「アップでスクワットすると、スピードが上がる?」(各研究事例をご紹介)
事例その1 McBide らの研究
- 対象 NCAA ディビジョンIIIの男子フットボール選手15名
- 実施トレーニング 90%1RMのバックスクワット
- 回数 3回
- セット数 1セット
- 休息時間 4分
- 結果 40mスプリントのタイムに向上が見られる
- しかし、10mと30mでは差が見られなかった
事例その2 Chatzopoulosらの研究
- 対象 アマチャア団体競技15名男子選手
- 実施トレーニング 90%1RMのバックスクワット
- 回数 1回
- セット数 10セット
- 休息時間 3分と5分
- 結果 3分の休憩では10mと30mのタイムに変化なし
- 5分の休息の場合、10mと30mでスプリントタイム向上
事例その3 Yetter&Moirらの研究
- 対象 10名のストレングストレーニング経験者
- 実施トレーニング 30%1RMのバックスクワット
- 50%1RMのバックスクワット
- 70%1RMのバックスクワット
- 回数 5回(30%1RM) 4回( 50%1RM) 3回(70%1RM)
- セット数 全て1セット
- 休息時間 4分
- 結果 10m〜20m 30m〜40mの平均スピードが向上
事例その4 Comynsらの研究
- 対象 11名の男子プロラグビーユニオンの選手
- 実施トレーニング 3RMのバックスクワット
- 回数 1回
- セット数 1セット 4セッション
- 休息時間 4分
- 結果 1回目のセッションでは30mのスプリントタイムが悪化
- 2回目から4回目は変化なし
事例その5 LINDERらの研究
対象 12名の女子大学生
- 実施トレーニング 4RMのバックスクワット
- 回数 4回
- セット数 1セット
- 休息時間 9分
- 結果 100mスプリントタイムが向上
という感じです。
実際にはこの倍くらいの研究の報告例があるのですが、さすがにくどいのでやめます(^^;
10個の研究事例中5個の研究で、スプリントのタイムやスピードが向上したと報告をしています。

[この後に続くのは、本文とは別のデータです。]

One subsystem of Path2Models BMID000000142785, a genome-scale metabolic model of Enterococcus faecium DO: 27 reactions and 87 genes.
The model assigns no subsystems; reactions are grouped by the KEGG pathway of their KEGG reaction. Arrows are two-way because the pipeline did not curate directions.

1. D-fructose-1,6-bisphosphate D-glyceraldehyde-3-phosphate-lyase (glycerone-phosphate-forming), EC 4.1.2.13
   D-fructofuranose 1,6-bisphosphate(4-) <-> D-glyceraldehyde 3-phosphate + glycerone phosphate  (intracellular)
   Genes: HMPREF0351_10367 or HMPREF0351_10721 or HMPREF0351_10727 or MetaCyc_GAK_2920_MONOMER or MetaCyc_GAK_2740_MONOMER or MetaCyc_GAK_1307_MONOMER

2. D-glyceraldehyde-3-phosphate aldose-ketose-isomerase, EC 5.3.1.1
   glycerone phosphate <-> D-glyceraldehyde 3-phosphate  (intracellular)
   Genes: HMPREF0351_12065 or MetaCyc_GAK_1952_MONOMER or MetaCyc_GAK_3092_MONOMER

3. D-Fructose 1-phosphate D-glyceraldehyde-3-phosphate-lyase, EC 4.1.2.13
   D-glyceraldehyde + glycerone phosphate <-> D-fructofuranose 1-phosphate(2-)  (intracellular)
   Genes: HMPREF0351_10367 or HMPREF0351_10721 or HMPREF0351_10727 or MetaCyc_GAK_2920_MONOMER or MetaCyc_GAK_2740_MONOMER or MetaCyc_GAK_1307_MONOMER

4. Protein-N(pai)-phosphohistidine:sugar N(pai)-phosphotransferase, EC 2.7.1.69
   2 H(+) + Protein histidine + D-fructofuranose 1-phosphate(2-) <-> beta-D-fructofuranose + Protein N(pi)-phospho-L-histidine  (intracellular)
   Genes: HMPREF0351_10629 or HMPREF0351_10725 or HMPREF0351_10726 or HMPREF0351_11043 or HMPREF0351_11611

5. Protein-N(pai)-phosphohistidine:sugar N(pai)-phosphotransferase, EC 2.7.1.69
   2 H(+) + Protein histidine + D-sorbitol-6-phosphate <-> D-mannitol + Protein N(pi)-phospho-L-histidine  (intracellular)
   Genes: HMPREF0351_12308 or HMPREF0351_12309 or HMPREF0351_12313 or HMPREF0351_12315

6. Protein-N(pai)-phosphohistidine:sugar N(pai)-phosphotransferase, EC 2.7.1.69
   2 H(+) + D-mannopyranose 6-phosphate(2-) + Protein histidine <-> D-mannopyranose + Protein N(pi)-phospho-L-histidine  (intracellular)
   Genes: HMPREF0351_10287 or HMPREF0351_10288 or HMPREF0351_10289 or HMPREF0351_10290 or HMPREF0351_10703 or HMPREF0351_10704 or HMPREF0351_10705 or HMPREF0351_10706 or HMPREF0351_10769 or HMPREF0351_10770 or HMPREF0351_10771 or HMPREF0351_10772 or HMPREF0351_11504 or HMPREF0351_11507 or HMPREF0351_11508 or HMPREF0351_11509 or HMPREF0351_11793 or HMPREF0351_11794 or HMPREF0351_11795 or HMPREF0351_12240 or HMPREF0351_12241 or HMPREF0351_12242 or HMPREF0351_12243 or HMPREF0351_12880 or HMPREF0351_12881 or HMPREF0351_12882 or HMPREF0351_12883 or HMPREF0351_12916 or HMPREF0351_12917 or HMPREF0351_12963 or HMPREF0351_12964 or HMPREF0351_12967 or HMPREF0351_12968

7. Protein-N(pai)-phosphohistidine:sugar N(pai)-phosphotransferase, EC 2.7.1.69
   2 H(+) + D-glucitol 6-phosphate + Protein histidine <-> D-glucitol + Protein N(pi)-phospho-L-histidine  (intracellular)
   Genes: HMPREF0351_11527 or HMPREF0351_11529 or HMPREF0351_11530 or HMPREF0351_12326

8. ATP:D-mannose 6-phosphotransferase, EC 2.7.1.1, 2.7.1.7
   H(+) + D-mannopyranose 6-phosphate(2-) + ADP <-> D-mannopyranose + ATP  (intracellular)
   Genes: HMPREF0351_10287 or HMPREF0351_10288 or HMPREF0351_10289 or HMPREF0351_10290 or HMPREF0351_10703 or HMPREF0351_10704 or HMPREF0351_10705 or HMPREF0351_10706 or HMPREF0351_10769 or HMPREF0351_10770 or HMPREF0351_10771 or HMPREF0351_10772 or HMPREF0351_11504 or HMPREF0351_11507 or HMPREF0351_11508 or HMPREF0351_11509 or HMPREF0351_11793 or HMPREF0351_11794 or HMPREF0351_11795 or HMPREF0351_12240 or HMPREF0351_12241 or HMPREF0351_12242 or HMPREF0351_12243 or HMPREF0351_12880 or HMPREF0351_12881 or HMPREF0351_12882 or HMPREF0351_12883 or HMPREF0351_12916 or HMPREF0351_12917 or HMPREF0351_12963 or HMPREF0351_12964 or HMPREF0351_12967 or HMPREF0351_12968

9. ATP:D-fructose 6-phosphotransferase, EC 2.7.1.1, 2.7.1.4
   H(+) + ADP + beta-D-fructofuranose 6-phosphate(2-) <-> beta-D-fructofuranose + ATP  (intracellular)
   Genes: HMPREF0351_10709 or HMPREF0351_12497 or HMPREF0351_13042

10. ATP:D-fructose 1-phosphotransferase, EC 2.7.1.3
   H(+) + ADP + D-fructofuranose 1-phosphate(2-) <-> beta-D-fructofuranose + ATP  (intracellular)
   Genes: HMPREF0351_10629 or HMPREF0351_10725 or HMPREF0351_10726 or HMPREF0351_11043 or HMPREF0351_11611

11. ATP:D-fructose-1-phosphate 6-phosphotransferase, EC 2.7.1.56
   H(+) + D-fructofuranose 1,6-bisphosphate(4-) + ADP <-> ATP + D-fructofuranose 1-phosphate(2-)  (intracellular)
   Genes: HMPREF0351_11612 or MetaCyc_GAK_153_MONOMER

12. L-Rhamnulose-1-phosphate lactaldehyde-lyase, EC 4.1.2.19
   (S)-lactaldehyde + glycerone phosphate <-> L-rhamnulose 1-phosphate(2-)  (intracellular)
   Genes: HMPREF0351_10214 or MetaCyc_GAK_74_MONOMER

13. ATP:L-rhamnulose 1-phosphotransferase, EC 2.7.1.5
   H(+) + L-rhamnulose 1-phosphate(2-) + ADP <-> L-rhamnulose + ATP  (intracellular)
   Genes: HMPREF0351_10212 or MetaCyc_GAK_76_MONOMER

14. L-Rhamnose ketol-isomerase, EC 5.3.1.14
   L-rhamnulose <-> L-rhamnopyranose  (intracellular)
   Genes: HMPREF0351_10213 or MetaCyc_GAK_75_MONOMER

15. R02438
   L-rhamnofuranose <-> L-rhamnopyranose  (intracellular)

16. L-Fuculose-1-phosphate lactaldehyde-lyase, EC 4.1.2.17
   (S)-lactaldehyde + glycerone phosphate <-> L-fuculose 1-phosphate(2-)  (intracellular)
   Genes: HMPREF0351_11055

17. ATP:D-fructose-6-phosphate 1-phosphotransferase, EC 2.7.1.11
   H(+) + D-fructofuranose 1,6-bisphosphate(4-) + ADP <-> ATP + beta-D-fructofuranose 6-phosphate(2-)  (intracellular)
   Genes: HMPREF0351_11001 or HMPREF0351_12098 or MetaCyc_GAK_735_MONOMER

18. D-Fructose-1,6-bisphosphate 1-phosphohydrolase, EC 3.1.3.11
   H2O + D-fructofuranose 1,6-bisphosphate(4-) <-> beta-D-fructofuranose 6-phosphate(2-) + phosphate  (intracellular)
   Genes: HMPREF0351_12098 or HMPREF0351_11001 or MetaCyc_GAK_1103_MONOMER

19. D-Mannitol-1-phosphate:NAD+ 5-oxidoreductase, EC 1.1.1.140, 1.1.1.17
   H(+) + NADH(2-) + beta-D-fructofuranose 6-phosphate(2-) <-> NAD(+) + D-sorbitol-6-phosphate  (intracellular)
   Genes: HMPREF0351_12307 or MetaCyc_GAK_1884_MONOMER

20. D-sorbitol-6-phosphate:NAD 2-oxidoreductase, EC 1.1.1.140
   H(+) + NADH(2-) + beta-D-fructofuranose 6-phosphate(2-) <-> D-glucitol 6-phosphate + NAD(+)  (intracellular)
   Genes: HMPREF0351_11533

21. D-mannose-6-phosphate aldose-ketose-isomerase, EC 5.3.1.8
   beta-D-fructofuranose 6-phosphate(2-) <-> D-mannopyranose 6-phosphate(2-)  (intracellular)
   Genes: HMPREF0351_12316 or MetaCyc_GAK_3033_MONOMER or MetaCyc_GAK_2049_MONOMER or MetaCyc_GAK_140_MONOMER

22. D-mannose 6-phosphate 1,6-phosphomutase, EC 5.4.2.8
   alpha-D-mannose 1-phosphate(2-) <-> D-mannopyranose 6-phosphate(2-)  (intracellular)
   Genes: MetaCyc_GAK_2568_MONOMER or MetaCyc_GAK_2045_MONOMER or MetaCyc_GAK_1231_MONOMER or MetaCyc_GAK_1095_MONOMER

23. diphosphate:D-fructose-6-phosphate 1-phosphotransferase, EC 2.7.1.90
   H(+) + D-fructofuranose 1,6-bisphosphate(4-) + phosphate <-> diphosphate(3-) + beta-D-fructofuranose 6-phosphate(2-)  (intracellular)
   Genes: HMPREF0351_11001 or HMPREF0351_12098

24. GTP:alpha-D-mannose-1-phosphate guanylyltransferase, EC 2.7.7.13
   H(+) + GTP + alpha-D-mannose 1-phosphate(2-) <-> diphosphate(3-) + GDP-alpha-D-mannose  (intracellular)
   Genes: HMPREF0351_11943 or MetaCyc_GAK_2047_MONOMER

25. GDP-mannose 4,6-hydro-lyase (GDP-4-dehydro-6-deoxy-D-mannose-forming), EC 4.2.1.47
   H2O + GDP-4-dehydro-6-deoxy-alpha-D-mannose(2-) <-> GDP-alpha-D-mannose  (intracellular)
   Genes: HMPREF0351_11945 or MetaCyc_GAK_344_MONOMER

26. GDP:D-mannose-1-phosphate guanylyltransferase, EC 2.7.7.22
   H(+) + GDP-alpha-D-mannose + phosphate <-> H(+) + GDP(2-) + alpha-D-mannose 1-phosphate(2-)  (intracellular)
   Genes: HMPREF0351_11943 or MetaCyc_GAK_2047_MONOMER

27. GDP-L-fucose:NADP+ 4-oxidoreductase (3,5-epimerizing), EC 1.1.1.271
   H(+) + GDP-4-dehydro-6-deoxy-alpha-D-mannose(2-) + NADPH <-> GDP-beta-L-fucose(2-) + NADP(+)  (intracellular)
   Genes: HMPREF0351_11944

Genes: HMPREF0351_10367, HMPREF0351_10721, HMPREF0351_10727, MetaCyc_GAK_2920_MONOMER, MetaCyc_GAK_2740_MONOMER, MetaCyc_GAK_1307_MONOMER, HMPREF0351_12065, MetaCyc_GAK_1952_MONOMER, MetaCyc_GAK_3092_MONOMER, HMPREF0351_11001, HMPREF0351_12098, MetaCyc_GAK_735_MONOMER, MetaCyc_GAK_1103_MONOMER, HMPREF0351_10629, HMPREF0351_10725, HMPREF0351_10726, HMPREF0351_11043, HMPREF0351_11611, HMPREF0351_12308, HMPREF0351_12309, HMPREF0351_12313, HMPREF0351_12315, HMPREF0351_10287, HMPREF0351_10288, HMPREF0351_10289, HMPREF0351_10290, HMPREF0351_10703, HMPREF0351_10704, HMPREF0351_10705, HMPREF0351_10706, HMPREF0351_10769, HMPREF0351_10770, HMPREF0351_10771, HMPREF0351_10772, HMPREF0351_11504, HMPREF0351_11507, HMPREF0351_11508, HMPREF0351_11509, HMPREF0351_11793, HMPREF0351_11794, HMPREF0351_11795, HMPREF0351_12240, HMPREF0351_12241, HMPREF0351_12242, HMPREF0351_12243, HMPREF0351_12880, HMPREF0351_12881, HMPREF0351_12882, HMPREF0351_12883, HMPREF0351_12916, HMPREF0351_12917, HMPREF0351_12963, HMPREF0351_12964, HMPREF0351_12967, HMPREF0351_12968, HMPREF0351_10709, HMPREF0351_12497, HMPREF0351_13042, HMPREF0351_12307, MetaCyc_GAK_1884_MONOMER, HMPREF0351_12316, MetaCyc_GAK_3033_MONOMER, MetaCyc_GAK_2049_MONOMER, MetaCyc_GAK_140_MONOMER, HMPREF0351_11944, HMPREF0351_11945, MetaCyc_GAK_344_MONOMER, HMPREF0351_11943, MetaCyc_GAK_2047_MONOMER, HMPREF0351_11533, HMPREF0351_11527, HMPREF0351_11529, HMPREF0351_11530, HMPREF0351_12326, HMPREF0351_11612, MetaCyc_GAK_153_MONOMER, HMPREF0351_10213, MetaCyc_GAK_75_MONOMER, HMPREF0351_10212, MetaCyc_GAK_76_MONOMER, HMPREF0351_10214, MetaCyc_GAK_74_MONOMER, HMPREF0351_11055, MetaCyc_GAK_2568_MONOMER, MetaCyc_GAK_2045_MONOMER, MetaCyc_GAK_1231_MONOMER, MetaCyc_GAK_1095_MONOMER

Subsystem: Fructose and mannose metabolism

しかし、こういう研究は「結果が研究によりまちまち」という事の方がむしろ普通です。
残りの5つの事例のうち「変化なし」と報告した事例が4つ、「悪化した」という事例が上記の事例その4のComynsらの研究です。
これは選手のレベルによるところも多い聞いですし、個人差も激しいようです。
全体的な傾向としては「休息時間は比較的長い」方がいい結果が出やすい傾向にあるようです。
また選手のレベルも高い筋力レベルを持っているとやはりいい影響が出やすいようです。